The homeless of Tennessee can take some comfort in knowing that they are not alone, though – at least according to Republican State Representative Frank Niceley. Rather, they should take inspiration from historical figures who have overcome homelessness, like – and I kid you not – Adolf Hitler. “[In] 1910, Hitler decided to live on the streets for a while,” Niceley said, as though homelessness was a hobby and Hitler was not evil incarnate. “So for two years, Hitler lived on the streets and practiced his oratory, and his body language, and how to connect with citizens and then went on to lead a life that got him in the history books.”

Only a Republican would think that Hitler would make a better neighbor than a person experiencing homelessness, or worse – that he is some sort of role model for the indigent.
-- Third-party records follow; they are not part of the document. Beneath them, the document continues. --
GO term: positive regulation of growth rate
Species: Rattus norvegicus
Database: Gene Ontology annotations
Description: Any process that increases the rate of growth of all or part of an organism.
Identifier: GO:0040010
Synonyms: up regulation of growth rate; up-regulation of growth rate; upregulation of growth rate
Parent terms: is a regulation of growth rate; is a positive regulation of growth
Aspect: biological process
Evidence codes: IDA direct assay; ISO sequence orthology

Genes annotated directly (4):
- Armc10 (armadillo repeat containing 10): involved in, ISO
- Rftn1 (raftlin lipid raft linker 1): involved in, ISO
- Ghrl (ghrelin and obestatin prepropeptide): involved in, IDA PMID:17033095
- Ahr (aryl hydrocarbon receptor): involved in, ISO
pyrimidine nucleoside transmembrane transporter activity
Sus scrofa, Gene Ontology annotations

Enables the transfer of a pyrimidine nucleoside, a pyrimidine base covalently bonded to a ribose or deoxyribose sugar from one side of a membrane to the other.

Identifier: GO:0015214
Parent terms: is a nucleoside transmembrane transporter activity
Child terms with annotated genes: cytidine transmembrane transporter activity (1); uridine transmembrane transporter activity (5)
Aspect: molecular function
Evidence codes: IEA electronic annotation

Genes annotated directly (2):
- SLC22A2 (solute carrier family 22 member 2): enables, IEA
- SLC22A1 (solute carrier family 22 member 1): enables, IEA

Further genes annotated to more specific terms (5):
SLC29A2, SLC28A2, SLC28A3, SLC29A1, SLC28A1
Gene list: dysmenorrhea
Species: Homo sapiens
Database: Harmonizome dataset GeneRIF Biological Term Annotations
Description: Pain during menstruation that interferes with daily activities. (Human Phenotype Ontology, HP_0100607)
Set type: biological term
Association: gene-biological term associations from literature-supported statements describing functions of genes
Measurement: association by literature curation

Genes (20):
AVPR1A CAV1 CCL5 CCR1 CYP1A1 DNMT3B ESR1 GSTM1 GSTP1 GSTT1 IL1RN MEFV MUC16 NOS3 NTRK2 OXTR PNOC PTGS2 TGFB1 TRPV1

The comment was of course met with criticism, but it really sums up the attitude that the Tennessee GOP has towards the poor people of our great state. They rank below a genocidal dictator, or at least should try to be more like him.

I, for one, would rather live next to a homeless person than a Nazi. I would also rather no one emulates Hitler or looks at him as some sort of role model. Perhaps I expect too much.

The people of Tennessee, however, do not. It is not expecting too much of the people we elected to expect they put our interests above those of corporate landlords and big-money real estate developers. It is not too much to expect that as we face a staggeringly low housing supply, increased rental prices, rising interest rates and purchase prices, historic rates of inflation and the tail-end of a once-in-a-century pandemic which rewrote the rules of the modern economy that our lawmakers might be on our side.

Rather than passing draconian laws meant to help crack down on protestors and the indigent, Republicans’ time in Tennessee would be better spent bringing in more public and affordable housing. It is time for our politicians to find a way to lower the state’s housing prices so its people can afford to live here – and not just on our streets.